Activity:
From the records, return each line that has the word "threonine" in it.

Data extracted from a collection:
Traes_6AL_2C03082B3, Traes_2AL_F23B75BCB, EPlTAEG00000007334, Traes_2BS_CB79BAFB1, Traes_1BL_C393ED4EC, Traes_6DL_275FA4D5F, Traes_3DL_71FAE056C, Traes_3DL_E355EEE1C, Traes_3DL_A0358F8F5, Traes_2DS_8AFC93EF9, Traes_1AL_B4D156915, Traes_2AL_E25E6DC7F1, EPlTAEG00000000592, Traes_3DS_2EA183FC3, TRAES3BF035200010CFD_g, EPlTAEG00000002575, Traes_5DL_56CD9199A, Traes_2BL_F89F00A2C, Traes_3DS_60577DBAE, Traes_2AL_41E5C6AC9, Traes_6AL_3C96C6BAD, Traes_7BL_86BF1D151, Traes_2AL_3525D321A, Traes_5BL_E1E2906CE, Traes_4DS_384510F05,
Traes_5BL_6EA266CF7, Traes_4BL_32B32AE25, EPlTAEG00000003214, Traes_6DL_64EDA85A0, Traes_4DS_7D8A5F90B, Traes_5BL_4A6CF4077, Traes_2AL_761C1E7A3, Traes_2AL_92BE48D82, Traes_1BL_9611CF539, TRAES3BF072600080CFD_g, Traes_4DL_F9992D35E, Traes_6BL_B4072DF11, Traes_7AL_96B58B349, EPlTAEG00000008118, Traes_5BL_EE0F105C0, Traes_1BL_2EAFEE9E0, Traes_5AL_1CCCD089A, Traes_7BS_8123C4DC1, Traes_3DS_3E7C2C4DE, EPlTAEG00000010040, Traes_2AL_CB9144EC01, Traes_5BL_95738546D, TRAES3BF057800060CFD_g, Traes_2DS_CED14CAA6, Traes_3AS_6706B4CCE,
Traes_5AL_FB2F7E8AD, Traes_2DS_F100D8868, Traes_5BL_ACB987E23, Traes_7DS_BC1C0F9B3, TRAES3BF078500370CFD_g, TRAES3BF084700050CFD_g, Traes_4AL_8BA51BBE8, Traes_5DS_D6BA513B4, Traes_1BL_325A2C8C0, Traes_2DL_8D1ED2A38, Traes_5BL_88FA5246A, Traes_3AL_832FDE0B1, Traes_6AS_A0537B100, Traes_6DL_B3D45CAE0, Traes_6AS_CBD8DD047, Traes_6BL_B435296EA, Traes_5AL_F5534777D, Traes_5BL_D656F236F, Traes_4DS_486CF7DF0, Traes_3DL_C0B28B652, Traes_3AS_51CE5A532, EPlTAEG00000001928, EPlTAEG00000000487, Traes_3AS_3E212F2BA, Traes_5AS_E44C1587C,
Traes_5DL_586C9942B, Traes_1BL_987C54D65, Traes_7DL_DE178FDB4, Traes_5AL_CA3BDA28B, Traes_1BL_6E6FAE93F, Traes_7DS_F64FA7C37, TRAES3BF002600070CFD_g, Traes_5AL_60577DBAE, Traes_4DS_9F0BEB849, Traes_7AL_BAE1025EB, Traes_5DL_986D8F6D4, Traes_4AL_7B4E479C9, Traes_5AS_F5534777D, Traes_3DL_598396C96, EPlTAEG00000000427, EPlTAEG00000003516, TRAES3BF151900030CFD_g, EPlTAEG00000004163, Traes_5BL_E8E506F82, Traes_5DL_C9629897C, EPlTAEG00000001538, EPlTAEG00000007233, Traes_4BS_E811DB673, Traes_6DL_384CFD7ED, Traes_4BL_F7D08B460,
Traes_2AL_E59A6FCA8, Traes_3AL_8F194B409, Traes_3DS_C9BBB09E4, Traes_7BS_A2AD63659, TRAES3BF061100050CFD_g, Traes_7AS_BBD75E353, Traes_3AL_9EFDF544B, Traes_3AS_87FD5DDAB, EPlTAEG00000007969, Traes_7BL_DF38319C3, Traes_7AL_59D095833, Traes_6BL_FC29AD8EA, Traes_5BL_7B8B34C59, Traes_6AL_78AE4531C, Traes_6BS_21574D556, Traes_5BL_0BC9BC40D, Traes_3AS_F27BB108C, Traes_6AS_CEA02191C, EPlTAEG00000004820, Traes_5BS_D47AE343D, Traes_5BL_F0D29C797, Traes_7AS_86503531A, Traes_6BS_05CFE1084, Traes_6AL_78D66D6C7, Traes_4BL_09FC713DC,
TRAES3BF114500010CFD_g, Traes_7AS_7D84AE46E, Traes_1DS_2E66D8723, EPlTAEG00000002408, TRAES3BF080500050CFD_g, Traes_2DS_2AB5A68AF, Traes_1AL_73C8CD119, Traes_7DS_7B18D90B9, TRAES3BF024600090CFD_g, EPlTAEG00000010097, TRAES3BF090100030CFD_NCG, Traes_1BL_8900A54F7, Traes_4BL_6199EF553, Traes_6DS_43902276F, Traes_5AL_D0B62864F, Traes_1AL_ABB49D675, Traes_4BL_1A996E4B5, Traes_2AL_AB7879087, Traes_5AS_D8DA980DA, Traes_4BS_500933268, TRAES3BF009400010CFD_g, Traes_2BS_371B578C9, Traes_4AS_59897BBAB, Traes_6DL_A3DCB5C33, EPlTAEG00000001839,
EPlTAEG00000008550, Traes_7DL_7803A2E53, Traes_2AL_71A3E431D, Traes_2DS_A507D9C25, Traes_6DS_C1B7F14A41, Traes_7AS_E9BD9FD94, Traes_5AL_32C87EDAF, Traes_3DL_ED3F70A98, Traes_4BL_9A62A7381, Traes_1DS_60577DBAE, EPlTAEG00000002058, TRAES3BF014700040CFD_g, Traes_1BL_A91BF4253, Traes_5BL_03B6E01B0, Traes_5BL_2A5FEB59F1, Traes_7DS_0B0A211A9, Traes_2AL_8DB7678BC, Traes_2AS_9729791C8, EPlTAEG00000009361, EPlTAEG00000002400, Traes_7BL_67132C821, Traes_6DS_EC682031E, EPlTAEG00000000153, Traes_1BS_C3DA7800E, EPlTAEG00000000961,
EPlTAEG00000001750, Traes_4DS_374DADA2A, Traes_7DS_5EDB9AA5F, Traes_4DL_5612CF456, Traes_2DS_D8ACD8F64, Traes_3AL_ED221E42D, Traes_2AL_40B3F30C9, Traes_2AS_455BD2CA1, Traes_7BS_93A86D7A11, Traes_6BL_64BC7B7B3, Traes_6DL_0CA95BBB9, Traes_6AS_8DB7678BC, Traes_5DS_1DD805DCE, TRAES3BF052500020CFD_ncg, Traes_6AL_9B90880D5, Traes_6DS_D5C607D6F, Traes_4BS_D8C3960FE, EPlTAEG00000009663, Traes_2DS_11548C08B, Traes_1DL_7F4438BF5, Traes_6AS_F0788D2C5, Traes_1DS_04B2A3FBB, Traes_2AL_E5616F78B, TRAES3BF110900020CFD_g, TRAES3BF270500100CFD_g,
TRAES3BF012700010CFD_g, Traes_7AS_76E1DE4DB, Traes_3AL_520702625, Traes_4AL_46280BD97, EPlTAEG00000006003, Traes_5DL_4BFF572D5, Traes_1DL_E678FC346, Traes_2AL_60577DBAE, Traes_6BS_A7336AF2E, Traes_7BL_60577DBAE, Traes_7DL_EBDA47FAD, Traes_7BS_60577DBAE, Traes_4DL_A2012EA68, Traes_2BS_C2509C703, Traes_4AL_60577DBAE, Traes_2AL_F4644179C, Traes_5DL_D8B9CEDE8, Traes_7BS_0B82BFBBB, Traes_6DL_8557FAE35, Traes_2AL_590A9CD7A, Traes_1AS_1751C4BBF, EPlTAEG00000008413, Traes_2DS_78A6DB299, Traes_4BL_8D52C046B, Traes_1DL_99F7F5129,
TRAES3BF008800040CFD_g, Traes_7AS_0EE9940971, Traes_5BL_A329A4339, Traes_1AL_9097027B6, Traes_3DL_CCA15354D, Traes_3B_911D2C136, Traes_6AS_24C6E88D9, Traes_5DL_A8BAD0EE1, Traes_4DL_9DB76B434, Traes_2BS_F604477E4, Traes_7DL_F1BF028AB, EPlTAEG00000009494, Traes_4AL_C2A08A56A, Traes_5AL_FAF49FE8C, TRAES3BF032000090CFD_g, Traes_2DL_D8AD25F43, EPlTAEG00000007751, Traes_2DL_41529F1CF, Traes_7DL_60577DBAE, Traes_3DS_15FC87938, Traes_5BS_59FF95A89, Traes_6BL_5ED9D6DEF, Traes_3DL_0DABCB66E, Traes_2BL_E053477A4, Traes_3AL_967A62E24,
* * *
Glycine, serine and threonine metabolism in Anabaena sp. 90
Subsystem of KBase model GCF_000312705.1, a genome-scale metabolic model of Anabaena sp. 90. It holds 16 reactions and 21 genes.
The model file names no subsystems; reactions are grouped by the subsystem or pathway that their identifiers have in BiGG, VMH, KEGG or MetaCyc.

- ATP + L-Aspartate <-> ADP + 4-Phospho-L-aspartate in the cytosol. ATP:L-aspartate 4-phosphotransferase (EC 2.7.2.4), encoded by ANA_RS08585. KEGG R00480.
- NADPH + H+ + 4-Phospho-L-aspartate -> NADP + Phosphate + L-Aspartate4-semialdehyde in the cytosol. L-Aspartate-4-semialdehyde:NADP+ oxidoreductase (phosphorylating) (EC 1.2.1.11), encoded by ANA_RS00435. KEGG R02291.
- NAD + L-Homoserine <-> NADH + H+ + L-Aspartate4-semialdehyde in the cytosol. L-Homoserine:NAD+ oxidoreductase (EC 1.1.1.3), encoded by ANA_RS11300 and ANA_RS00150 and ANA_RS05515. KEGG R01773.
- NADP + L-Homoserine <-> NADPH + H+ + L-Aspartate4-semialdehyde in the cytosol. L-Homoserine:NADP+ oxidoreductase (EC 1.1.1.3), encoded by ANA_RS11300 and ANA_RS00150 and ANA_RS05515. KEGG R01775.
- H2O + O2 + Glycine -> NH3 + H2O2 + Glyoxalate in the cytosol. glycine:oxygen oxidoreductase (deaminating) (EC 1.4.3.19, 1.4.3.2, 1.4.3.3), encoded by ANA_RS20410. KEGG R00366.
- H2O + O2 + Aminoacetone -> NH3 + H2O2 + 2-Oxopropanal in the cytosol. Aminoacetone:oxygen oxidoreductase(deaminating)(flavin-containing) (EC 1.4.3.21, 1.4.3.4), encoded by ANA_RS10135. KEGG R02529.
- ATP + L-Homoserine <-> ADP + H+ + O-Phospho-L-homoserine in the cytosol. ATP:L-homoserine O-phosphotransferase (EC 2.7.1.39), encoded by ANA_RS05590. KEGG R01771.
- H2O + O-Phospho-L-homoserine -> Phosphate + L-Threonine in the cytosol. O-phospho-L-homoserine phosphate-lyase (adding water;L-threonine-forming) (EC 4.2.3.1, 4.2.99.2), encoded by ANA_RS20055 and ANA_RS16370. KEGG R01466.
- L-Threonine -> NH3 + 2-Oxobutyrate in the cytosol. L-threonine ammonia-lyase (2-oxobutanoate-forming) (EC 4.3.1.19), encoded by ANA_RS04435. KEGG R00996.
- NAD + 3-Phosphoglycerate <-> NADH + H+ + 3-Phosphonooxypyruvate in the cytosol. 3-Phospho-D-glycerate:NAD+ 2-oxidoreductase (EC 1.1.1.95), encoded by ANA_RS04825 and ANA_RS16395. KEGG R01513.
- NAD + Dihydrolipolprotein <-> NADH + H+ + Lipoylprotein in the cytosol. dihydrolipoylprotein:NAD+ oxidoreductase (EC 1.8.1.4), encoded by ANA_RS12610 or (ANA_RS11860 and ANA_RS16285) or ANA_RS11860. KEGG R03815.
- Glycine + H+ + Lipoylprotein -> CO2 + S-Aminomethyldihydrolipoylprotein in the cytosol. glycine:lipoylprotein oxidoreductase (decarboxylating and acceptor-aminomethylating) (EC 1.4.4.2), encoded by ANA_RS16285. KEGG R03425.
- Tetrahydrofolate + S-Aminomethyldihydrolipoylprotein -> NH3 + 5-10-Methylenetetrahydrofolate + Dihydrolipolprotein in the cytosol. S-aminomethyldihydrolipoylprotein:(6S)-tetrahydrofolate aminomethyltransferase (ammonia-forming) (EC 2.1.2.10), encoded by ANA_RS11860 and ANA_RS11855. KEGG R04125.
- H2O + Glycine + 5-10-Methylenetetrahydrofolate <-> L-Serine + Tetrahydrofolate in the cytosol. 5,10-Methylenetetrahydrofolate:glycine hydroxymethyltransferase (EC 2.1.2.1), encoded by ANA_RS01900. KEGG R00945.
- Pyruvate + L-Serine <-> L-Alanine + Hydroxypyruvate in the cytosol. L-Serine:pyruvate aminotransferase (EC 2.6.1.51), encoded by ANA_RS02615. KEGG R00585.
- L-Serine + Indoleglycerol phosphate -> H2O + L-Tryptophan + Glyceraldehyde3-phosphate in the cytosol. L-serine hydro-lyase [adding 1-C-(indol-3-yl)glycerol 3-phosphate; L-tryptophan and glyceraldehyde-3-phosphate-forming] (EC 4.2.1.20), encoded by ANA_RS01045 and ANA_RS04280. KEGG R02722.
* * *
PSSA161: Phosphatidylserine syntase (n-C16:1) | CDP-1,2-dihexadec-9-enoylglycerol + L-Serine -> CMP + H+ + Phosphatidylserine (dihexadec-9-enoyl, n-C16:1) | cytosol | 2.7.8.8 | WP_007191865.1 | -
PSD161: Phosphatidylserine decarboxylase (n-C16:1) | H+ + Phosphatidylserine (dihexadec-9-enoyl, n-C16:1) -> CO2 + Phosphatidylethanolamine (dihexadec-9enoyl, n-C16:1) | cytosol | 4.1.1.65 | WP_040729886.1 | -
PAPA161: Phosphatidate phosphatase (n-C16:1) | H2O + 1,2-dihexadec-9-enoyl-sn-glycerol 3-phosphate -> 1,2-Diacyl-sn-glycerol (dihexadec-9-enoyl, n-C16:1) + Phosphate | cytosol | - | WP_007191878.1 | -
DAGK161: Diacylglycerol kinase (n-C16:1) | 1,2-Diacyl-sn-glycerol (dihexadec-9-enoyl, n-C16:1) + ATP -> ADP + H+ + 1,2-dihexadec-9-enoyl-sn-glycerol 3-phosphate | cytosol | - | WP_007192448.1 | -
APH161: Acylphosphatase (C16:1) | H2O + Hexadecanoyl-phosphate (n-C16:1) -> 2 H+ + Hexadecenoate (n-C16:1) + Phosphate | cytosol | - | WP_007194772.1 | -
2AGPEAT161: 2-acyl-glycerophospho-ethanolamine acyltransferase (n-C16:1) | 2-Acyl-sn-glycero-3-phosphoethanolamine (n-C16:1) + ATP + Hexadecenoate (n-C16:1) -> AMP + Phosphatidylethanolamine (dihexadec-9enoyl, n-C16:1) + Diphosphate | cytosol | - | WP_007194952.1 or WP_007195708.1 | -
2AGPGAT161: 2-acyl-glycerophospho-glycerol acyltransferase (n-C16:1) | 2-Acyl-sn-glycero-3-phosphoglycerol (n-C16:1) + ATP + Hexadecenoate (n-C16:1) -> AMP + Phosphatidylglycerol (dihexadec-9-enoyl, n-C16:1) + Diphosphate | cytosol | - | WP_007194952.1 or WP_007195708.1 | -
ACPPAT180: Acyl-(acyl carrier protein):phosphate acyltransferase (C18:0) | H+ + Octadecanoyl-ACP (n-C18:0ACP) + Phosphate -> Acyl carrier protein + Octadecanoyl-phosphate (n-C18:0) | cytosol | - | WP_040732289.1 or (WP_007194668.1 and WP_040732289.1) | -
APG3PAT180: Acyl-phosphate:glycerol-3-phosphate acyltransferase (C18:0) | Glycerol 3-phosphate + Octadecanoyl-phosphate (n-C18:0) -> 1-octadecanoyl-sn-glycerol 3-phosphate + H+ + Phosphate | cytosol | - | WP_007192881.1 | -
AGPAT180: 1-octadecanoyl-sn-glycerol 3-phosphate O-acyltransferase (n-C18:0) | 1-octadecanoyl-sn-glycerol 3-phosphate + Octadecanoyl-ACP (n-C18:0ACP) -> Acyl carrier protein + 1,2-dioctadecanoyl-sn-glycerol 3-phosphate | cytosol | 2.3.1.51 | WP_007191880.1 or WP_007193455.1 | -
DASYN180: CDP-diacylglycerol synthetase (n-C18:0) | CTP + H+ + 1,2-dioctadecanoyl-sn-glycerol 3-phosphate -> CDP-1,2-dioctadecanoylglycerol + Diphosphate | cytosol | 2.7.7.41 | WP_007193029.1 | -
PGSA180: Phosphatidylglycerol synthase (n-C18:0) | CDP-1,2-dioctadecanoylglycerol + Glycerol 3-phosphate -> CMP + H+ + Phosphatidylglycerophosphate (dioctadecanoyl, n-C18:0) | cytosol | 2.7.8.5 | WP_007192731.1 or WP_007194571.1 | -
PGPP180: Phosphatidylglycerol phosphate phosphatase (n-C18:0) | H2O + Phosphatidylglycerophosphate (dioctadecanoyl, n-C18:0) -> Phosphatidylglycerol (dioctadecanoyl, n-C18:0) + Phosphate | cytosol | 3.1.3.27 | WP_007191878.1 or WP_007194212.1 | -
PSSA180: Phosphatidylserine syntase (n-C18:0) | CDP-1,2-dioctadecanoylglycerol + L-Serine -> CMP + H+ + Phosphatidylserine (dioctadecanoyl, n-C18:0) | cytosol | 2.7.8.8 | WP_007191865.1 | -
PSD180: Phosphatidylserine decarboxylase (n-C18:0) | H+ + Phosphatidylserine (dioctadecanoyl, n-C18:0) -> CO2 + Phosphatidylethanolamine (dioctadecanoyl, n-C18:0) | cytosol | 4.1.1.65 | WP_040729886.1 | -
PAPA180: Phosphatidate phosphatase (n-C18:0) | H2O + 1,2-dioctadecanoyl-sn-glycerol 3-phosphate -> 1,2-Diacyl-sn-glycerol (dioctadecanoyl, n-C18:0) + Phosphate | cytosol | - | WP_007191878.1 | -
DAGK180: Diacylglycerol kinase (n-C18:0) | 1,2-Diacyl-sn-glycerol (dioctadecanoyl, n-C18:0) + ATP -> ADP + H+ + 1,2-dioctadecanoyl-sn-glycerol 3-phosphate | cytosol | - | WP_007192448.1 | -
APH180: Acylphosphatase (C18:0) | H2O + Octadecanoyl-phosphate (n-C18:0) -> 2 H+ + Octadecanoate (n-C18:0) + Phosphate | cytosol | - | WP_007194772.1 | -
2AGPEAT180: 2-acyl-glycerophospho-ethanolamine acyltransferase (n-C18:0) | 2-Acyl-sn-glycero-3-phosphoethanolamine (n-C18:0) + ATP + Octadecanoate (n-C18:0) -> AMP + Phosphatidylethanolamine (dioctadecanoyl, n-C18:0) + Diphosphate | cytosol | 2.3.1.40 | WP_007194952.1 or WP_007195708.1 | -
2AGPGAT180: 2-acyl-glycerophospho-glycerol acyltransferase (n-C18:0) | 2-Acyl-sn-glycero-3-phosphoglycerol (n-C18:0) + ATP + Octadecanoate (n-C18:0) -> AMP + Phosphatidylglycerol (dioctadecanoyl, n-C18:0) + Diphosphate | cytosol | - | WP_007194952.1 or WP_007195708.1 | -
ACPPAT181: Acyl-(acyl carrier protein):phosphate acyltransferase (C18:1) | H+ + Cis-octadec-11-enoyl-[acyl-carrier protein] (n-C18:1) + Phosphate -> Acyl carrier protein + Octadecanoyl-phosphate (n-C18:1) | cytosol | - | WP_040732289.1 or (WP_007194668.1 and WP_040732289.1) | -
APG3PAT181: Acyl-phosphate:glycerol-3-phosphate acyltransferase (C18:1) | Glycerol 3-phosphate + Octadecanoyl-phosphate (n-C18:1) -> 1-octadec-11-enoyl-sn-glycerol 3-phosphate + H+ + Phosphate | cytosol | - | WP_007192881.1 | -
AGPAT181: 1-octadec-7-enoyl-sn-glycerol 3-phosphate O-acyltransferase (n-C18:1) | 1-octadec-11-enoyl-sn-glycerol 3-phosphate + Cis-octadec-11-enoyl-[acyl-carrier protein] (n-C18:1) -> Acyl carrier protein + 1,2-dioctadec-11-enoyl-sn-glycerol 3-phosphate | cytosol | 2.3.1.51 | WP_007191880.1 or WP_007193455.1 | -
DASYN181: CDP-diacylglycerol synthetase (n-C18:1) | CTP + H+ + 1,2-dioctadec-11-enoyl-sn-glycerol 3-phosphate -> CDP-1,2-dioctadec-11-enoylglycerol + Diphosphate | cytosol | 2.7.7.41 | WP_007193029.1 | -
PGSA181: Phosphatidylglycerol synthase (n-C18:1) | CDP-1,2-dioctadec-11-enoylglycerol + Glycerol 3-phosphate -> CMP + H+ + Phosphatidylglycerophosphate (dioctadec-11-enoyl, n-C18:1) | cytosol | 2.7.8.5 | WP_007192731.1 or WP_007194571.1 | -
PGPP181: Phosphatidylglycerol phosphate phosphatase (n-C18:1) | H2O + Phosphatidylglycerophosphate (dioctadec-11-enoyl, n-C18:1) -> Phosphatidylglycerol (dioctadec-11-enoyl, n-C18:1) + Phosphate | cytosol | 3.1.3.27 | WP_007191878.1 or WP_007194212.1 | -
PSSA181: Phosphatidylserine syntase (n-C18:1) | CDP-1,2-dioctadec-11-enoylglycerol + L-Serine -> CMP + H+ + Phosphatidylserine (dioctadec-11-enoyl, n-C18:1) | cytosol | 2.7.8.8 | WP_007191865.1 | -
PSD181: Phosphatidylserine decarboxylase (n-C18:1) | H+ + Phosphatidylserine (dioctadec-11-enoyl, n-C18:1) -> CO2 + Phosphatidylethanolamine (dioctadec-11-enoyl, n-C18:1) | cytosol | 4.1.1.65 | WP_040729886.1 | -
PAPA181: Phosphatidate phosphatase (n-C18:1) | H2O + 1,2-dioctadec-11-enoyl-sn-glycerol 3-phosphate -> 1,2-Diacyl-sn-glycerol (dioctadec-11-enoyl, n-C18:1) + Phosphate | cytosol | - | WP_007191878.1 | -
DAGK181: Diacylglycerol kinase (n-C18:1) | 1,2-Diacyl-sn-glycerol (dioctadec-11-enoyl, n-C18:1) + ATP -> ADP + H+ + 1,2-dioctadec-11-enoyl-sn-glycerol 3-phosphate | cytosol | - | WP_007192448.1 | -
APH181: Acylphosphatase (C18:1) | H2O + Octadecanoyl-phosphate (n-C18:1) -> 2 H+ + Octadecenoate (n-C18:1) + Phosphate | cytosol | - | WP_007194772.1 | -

Solution:
Glycine, serine and threonine metabolism in Anabaena sp. 90
- H2O + O-Phospho-L-homoserine -> Phosphate + L-Threonine in the cytosol. O-phospho-L-homoserine phosphate-lyase (adding water;L-threonine-forming) (EC 4.2.3.1, 4.2.99.2), encoded by ANA_RS20055 and ANA_RS16370. KEGG R01466.
- L-Threonine -> NH3 + 2-Oxobutyrate in the cytosol. L-threonine ammonia-lyase (2-oxobutanoate-forming) (EC 4.3.1.19), encoded by ANA_RS04435. KEGG R00996.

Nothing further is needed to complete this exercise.